The required output is the lines below from the line containing "(4) D-Glyceraldehyde 3-phosphate" to the line containing "(9) From the", inclusive, retyped exactly. No other lines belong in it.

[Dataset records — start]

Ascorbate degradation, ascorbate => D-xylulose-5P (module M00550, complete in this genome):
(1) Ascorbate <=> L-Ascorbate 6-phosphate. Protein N(pi)-phospho-L-histidine + Ascorbate <=> Protein histidine + L-Ascorbate 6-phosphate (R07671, EC 2.7.1.194). Catalysed by ascorbate PTS system EIIA or EIIAB component: unnamed protein product (BN49_1327), unnamed protein product (BN49_2842), unnamed protein product (BN49_4662), ulaC (BN49_4844); ascorbate PTS system EIIB component: unnamed protein product (BN49_1326), unnamed protein product (BN49_2841), unnamed protein product (BN49_4666), unnamed protein product (BN49_4845); ascorbate PTS system EIIC component: unnamed protein product (BN49_1325), unnamed protein product (BN49_2840), unnamed protein product (BN49_4665), ulaA (BN49_4846).
(2) L-Ascorbate 6-phosphate <=> 3-Dehydro-L-gulonate 6-phosphate. L-Ascorbate 6-phosphate + H2O <=> 3-Dehydro-L-gulonate 6-phosphate (R07677, EC 3.1.1.-). Catalysed by L-ascorbate 6-phosphate lactonase: ulaG (BN49_4847).
(3) 3-Dehydro-L-gulonate 6-phosphate <=> L-Xylulose 5-phosphate. 3-Dehydro-L-gulonate 6-phosphate + H+ <=> L-Xylulose 5-phosphate + CO2 (R07125, EC 4.1.1.85). Catalysed by 3-dehydro-L-gulonate-6-phosphate decarboxylase: ulaD (BN49_4843).
(4) L-Xylulose 5-phosphate <=> L-Ribulose 5-phosphate. L-Ribulose 5-phosphate <=> L-Xylulose 5-phosphate (R03244, EC 5.1.3.22). Catalysed by L-ribulose-5-phosphate 3-epimerase: ulaE (BN49_4842).
(5) L-Ribulose 5-phosphate <=> D-Xylulose 5-phosphate (R05850, EC 5.1.3.4). Catalysed by L-ribulose-5-phosphate 4-epimerase: araD (BN49_4280), ulaF (BN49_4841).

Galacturonate degradation, bacteria, galacturonate => pyruvate + glyceraldehyde-3P (module M00631, complete in this genome):
(1) D-Galacturonate <=> D-Tagaturonate (R01983, EC 5.3.1.12). Catalysed by glucuronate isomerase: uxaC (BN49_0585).
(2) D-Tagaturonate <=> D-Altronate. D-Altronate + NAD+ <=> D-Tagaturonate + NADH + H+ (R02555, EC 1.1.1.58). Catalysed by tagaturonate reductase: uxaB (BN49_2744).
(3) D-Altronate <=> 2-Dehydro-3-deoxy-D-gluconate. D-Altronate <=> 2-Dehydro-3-deoxy-D-gluconate + H2O (R01540, EC 4.2.1.7). Catalysed by altronate hydrolase: uxaA (BN49_0586).
(4) 2-Dehydro-3-deoxy-D-gluconate <=> 2-Dehydro-3-deoxy-6-phospho-D-gluconate. ATP + 2-Dehydro-3-deoxy-D-gluconate <=> ADP + 2-Dehydro-3-deoxy-6-phospho-D-gluconate (R01541, EC 2.7.1.45). Catalysed by 2-dehydro-3-deoxygluconokinase: unnamed protein product (BN49_0203), unnamed protein product (BN49_0241).
(5) 2-Dehydro-3-deoxy-6-phospho-D-gluconate <=> Pyruvate + D-Glyceraldehyde 3-phosphate. 2-Dehydro-3-deoxy-6-phospho-D-gluconate <=> D-Glyceraldehyde 3-phosphate + Pyruvate (R05605, EC 4.1.2.14). Catalysed by 2-dehydro-3-deoxyphosphogluconate aldolase / (4S)-4-hydroxy-2-oxoglutarate aldolase: eda (BN49_3470).

Assimilatory sulfate reduction, sulfate => H2S (module M00176, complete in this genome):
(1) Sulfate <=> Adenylyl sulfate. ATP + Sulfate <=> Diphosphate + Adenylyl sulfate (R00529, EC 2.7.7.4). Catalysed by sulfate adenylyltransferase subunit 1: cysN (BN49_1013); sulfate adenylyltransferase subunit 2: cysD (BN49_1012).
(2) Adenylyl sulfate <=> 3'-Phosphoadenylyl sulfate. ATP + Adenylyl sulfate <=> ADP + 3'-Phosphoadenylyl sulfate (R00509, EC 2.7.1.25). Catalysed by adenylylsulfate kinase: cysC (BN49_1014).
(3) 3'-Phosphoadenylyl sulfate <=> Sulfite. Thioredoxin + 3'-Phosphoadenylyl sulfate <=> Thioredoxin disulfide + Sulfite + Adenosine 3',5'-bisphosphate (R02021, EC 1.8.4.8). Catalysed by phosphoadenosine phosphosulfate reductase: cysH (BN49_0997).
(4) Sulfite <=> Hydrogen sulfide. Hydrogen sulfide + 3 NADP+ + 3 H2O <=> Sulfite + 3 NADPH + 3 H+ (R00858, EC 1.8.1.2). Catalysed by sulfite reductase (NADPH) flavoprotein alpha-component: cysJ (BN49_0995); sulfite reductase (NADPH) hemoprotein beta-component: cysI (BN49_0996).

Catechol ortho-cleavage, catechol => 3-oxoadipate (module M00568, complete in this genome):
(1) Catechol <=> cis,cis-Muconate. Catechol + Oxygen <=> cis,cis-Muconate (R00817, EC 1.13.11.1). Catalysed by catechol 1,2-dioxygenase: catA (BN49_2973).
(2) cis,cis-Muconate <=> (S)-5-Oxo-2,5-dihydrofuran-2-acetate (R06989, EC 5.5.1.1). Catalysed by muconate cycloisomerase: catB (BN49_2975).
(3) (S)-5-Oxo-2,5-dihydrofuran-2-acetate <=> 2-Oxo-2,3-dihydrofuran-5-acetate (R06990, EC 5.3.3.4). Catalysed by muconolactone D-isomerase: catC (BN49_2974).
(4) 2-Oxo-2,3-dihydrofuran-5-acetate <=> 3-Oxoadipate. 2-Oxo-2,3-dihydrofuran-5-acetate + H2O <=> 3-Oxoadipate (R02991, EC 3.1.1.24). Catalysed by 3-oxoadipate enol-lactonase: catD (BN49_2651).

Assimilatory nitrate reduction, nitrate => ammonia (module M00531, complete in this genome):
(1) Nitrate <=> Nitrite. Nitrite + Acceptor + H2O <=> Nitrate + Reduced acceptor (R00798, EC 1.7.99.-). Catalysed by nitrate reductase / nitrite oxidoreductase, alpha subunit: narZ (BN49_2980), narG (BN49_3322); nitrate reductase / nitrite oxidoreductase, beta subunit: narY (BN49_2981), narH (BN49_3321); assimilatory nitrate reductase catalytic subunit: nasA (BN49_3327); nitrate reductase gamma subunit: narV (BN49_2983), narI (BN49_3319).
(2) Nitrite <=> Ammonia. Ammonia + 3 NAD+ + 2 H2O <=> Nitrite + 3 NADH + 3 H+ (R00787, EC 1.7.1.15, 1.7.1.4). Catalysed by nitrite reductase [NAD(P)H]: nasB (BN49_3328); nitrite reductase (NADH) large subunit: nirB (BN49_0365); nitrite reductase (NADH) small subunit: nirD (BN49_0364). Alternatively: Ammonia + 3 NADP+ + 2 H2O <=> Nitrite + 3 NADPH + 3 H+ (R00789, EC 1.7.1.4). Catalysed by nitrite reductase [NAD(P)H]: nasB.

Phosphate acetyltransferase-acetate kinase pathway, acetyl-CoA => acetate (module M00579, complete in this genome):
(1) Acetyl-CoA <=> Acetyl phosphate. Acetyl-CoA + Orthophosphate <=> CoA + Acetyl phosphate (R00230, EC 2.3.1.8). Catalysed by phosphate acetyltransferase: P0A9M9 (BN49_3905).
(2) Acetyl phosphate <=> Acetate. ATP + Acetate <=> ADP + Acetyl phosphate (R00315, EC 2.7.2.1). Catalysed by acetate kinase: ackA (BN49_3904).

CAM (Crassulacean acid metabolism), dark (module M00168, complete in this genome):
(1) Phosphoenolpyruvate + CO2 <=> Oxaloacetate. Orthophosphate + Oxaloacetate <=> H2O + Phosphoenolpyruvate + CO2 (R00345, EC 4.1.1.31). Catalysed by phosphoenolpyruvate carboxylase: ppc (BN49_4611).
(2) Oxaloacetate <=> (S)-Malate. (S)-Malate + NAD+ <=> Oxaloacetate + NADH + H+ (R00342, EC 1.1.1.37). Catalysed by malate dehydrogenase: mdh (BN49_0476).

Reductive pentose phosphate cycle (Calvin cycle) (module M00165, partly present):
(1) CO2 + D-Ribulose 1,5-bisphosphate <=> 3-Phospho-D-glycerate. Reaction R00024. No gene of this genome is placed on this step.
(2) 3-Phospho-D-glycerate <=> 3-Phospho-D-glyceroyl phosphate. ATP + 3-Phospho-D-glycerate <=> ADP + 3-Phospho-D-glyceroyl phosphate (R01512, EC 2.7.2.3). Catalysed by phosphoglycerate kinase: pgk (BN49_0736).
(3) 3-Phospho-D-glyceroyl phosphate <=> D-Glyceraldehyde 3-phosphate. D-Glyceraldehyde 3-phosphate + Orthophosphate + NAD+ <=> 3-Phospho-D-glyceroyl phosphate + NADH + H+ (R01061, EC 1.2.1.12). Catalysed by glyceraldehyde 3-phosphate dehydrogenase (phosphorylating): gapA (BN49_2329), unnamed protein product (BN49_2564).
(4) D-Glyceraldehyde 3-phosphate <=> Glycerone phosphate (R01015, EC 5.3.1.1). Catalysed by triosephosphate isomerase (TIM): tpiA (BN49_0102).
(5) D-Glyceraldehyde 3-phosphate + Glycerone phosphate <=> D-Fructose 1,6-bisphosphate. D-Fructose 1,6-bisphosphate <=> Glycerone phosphate + D-Glyceraldehyde 3-phosphate (R01068, EC 4.1.2.13). Catalysed by fructose-bisphosphate aldolase, class II: fbaA (BN49_0737), fba (BN49_1323), unnamed protein product (BN49_4664); fructose-bisphosphate aldolase, class I: fbaB (BN49_3766).
(6) D-Fructose 1,6-bisphosphate <=> D-Fructose 6-phosphate. D-Fructose 1,6-bisphosphate + H2O <=> D-Fructose 6-phosphate + Orthophosphate (R00762, EC 3.1.3.11). Catalysed by fructose-1,6-bisphosphatase II: glpX (BN49_0106); fructose-1,6-bisphosphatase I: fbp (BN49_4811).
(7) D-Fructose 6-phosphate + D-Glyceraldehyde 3-phosphate <=> D-Erythrose 4-phosphate + D-Xylulose 5-phosphate. Reaction R01067 (unnamed protein product, tktA, tktB), as in step 8 of module M00004.
(8) D-Erythrose 4-phosphate + Glycerone phosphate <=> Sedoheptulose 1,7-bisphosphate. Sedoheptulose 1,7-bisphosphate <=> Glycerone phosphate + D-Erythrose 4-phosphate (R01829, EC 4.1.2.13). Catalysed by fructose-bisphosphate aldolase, class II: fbaA, fba, unnamed protein product; fructose-bisphosphate aldolase, class I: fbaB.
(9) From the product of step 7: D-Erythrose 4-phosphate + D-Fructose 6-phosphate <=> Sedoheptulose 7-phosphate + D-Glyceraldehyde 3-phosphate. Reaction R08575 (tal1, tal2, talB), as in step 7 of module M00004.
(10) From the product of step 8: Sedoheptulose 1,7-bisphosphate <=> Sedoheptulose 7-phosphate. Reaction R01845. No gene of this genome is placed on this step.
(11) Sedoheptulose 7-phosphate + D-Glyceraldehyde 3-phosphate <=> D-Ribose 5-phosphate + D-Xylulose 5-phosphate. Reaction R01641 (unnamed protein product, tktA, tktB), as in step 6 of module M00004.
(12) D-Ribose 5-phosphate <=> D-Ribulose 5-phosphate. Reaction R01056 (rpiA, unnamed protein product), as in step 5 of module M00004.
(13) From the product of step 11: D-Xylulose 5-phosphate <=> D-Ribulose 5-phosphate. Reaction R01529 (unnamed protein product), as in step 4 of module M00004.
(14) D-Ribulose 5-phosphate <=> D-Ribulose 1,5-bisphosphate. ATP + D-Ribulose 5-phosphate <=> ADP + D-Ribulose 1,5-bisphosphate (R01523, EC 2.7.1.19). Catalysed by phosphoribulokinase: unnamed (BN49_0376).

[Dataset records — finish]

• **Answer space**
(4) D-Glyceraldehyde 3-phosphate <=> Glycerone phosphate (R01015, EC 5.3.1.1). Catalysed by triosephosphate isomerase (TIM): tpiA (BN49_0102).
(5) D-Glyceraldehyde 3-phosphate + Glycerone phosphate <=> D-Fructose 1,6-bisphosphate. D-Fructose 1,6-bisphosphate <=> Glycerone phosphate + D-Glyceraldehyde 3-phosphate (R01068, EC 4.1.2.13). Catalysed by fructose-bisphosphate aldolase, class II: fbaA (BN49_0737), fba (BN49_1323), unnamed protein product (BN49_4664); fructose-bisphosphate aldolase, class I: fbaB (BN49_3766).
(6) D-Fructose 1,6-bisphosphate <=> D-Fructose 6-phosphate. D-Fructose 1,6-bisphosphate + H2O <=> D-Fructose 6-phosphate + Orthophosphate (R00762, EC 3.1.3.11). Catalysed by fructose-1,6-bisphosphatase II: glpX (BN49_0106); fructose-1,6-bisphosphatase I: fbp (BN49_4811).
(7) D-Fructose 6-phosphate + D-Glyceraldehyde 3-phosphate <=> D-Erythrose 4-phosphate + D-Xylulose 5-phosphate. Reaction R01067 (unnamed protein product, tktA, tktB), as in step 8 of module M00004.
(8) D-Erythrose 4-phosphate + Glycerone phosphate <=> Sedoheptulose 1,7-bisphosphate. Sedoheptulose 1,7-bisphosphate <=> Glycerone phosphate + D-Erythrose 4-phosphate (R01829, EC 4.1.2.13). Catalysed by fructose-bisphosphate aldolase, class II: fbaA, fba, unnamed protein product; fructose-bisphosphate aldolase, class I: fbaB.
(9) From the product of step 7: D-Erythrose 4-phosphate + D-Fructose 6-phosphate <=> Sedoheptulose 7-phosphate + D-Glyceraldehyde 3-phosphate. Reaction R08575 (tal1, tal2, talB), as in step 7 of module M00004.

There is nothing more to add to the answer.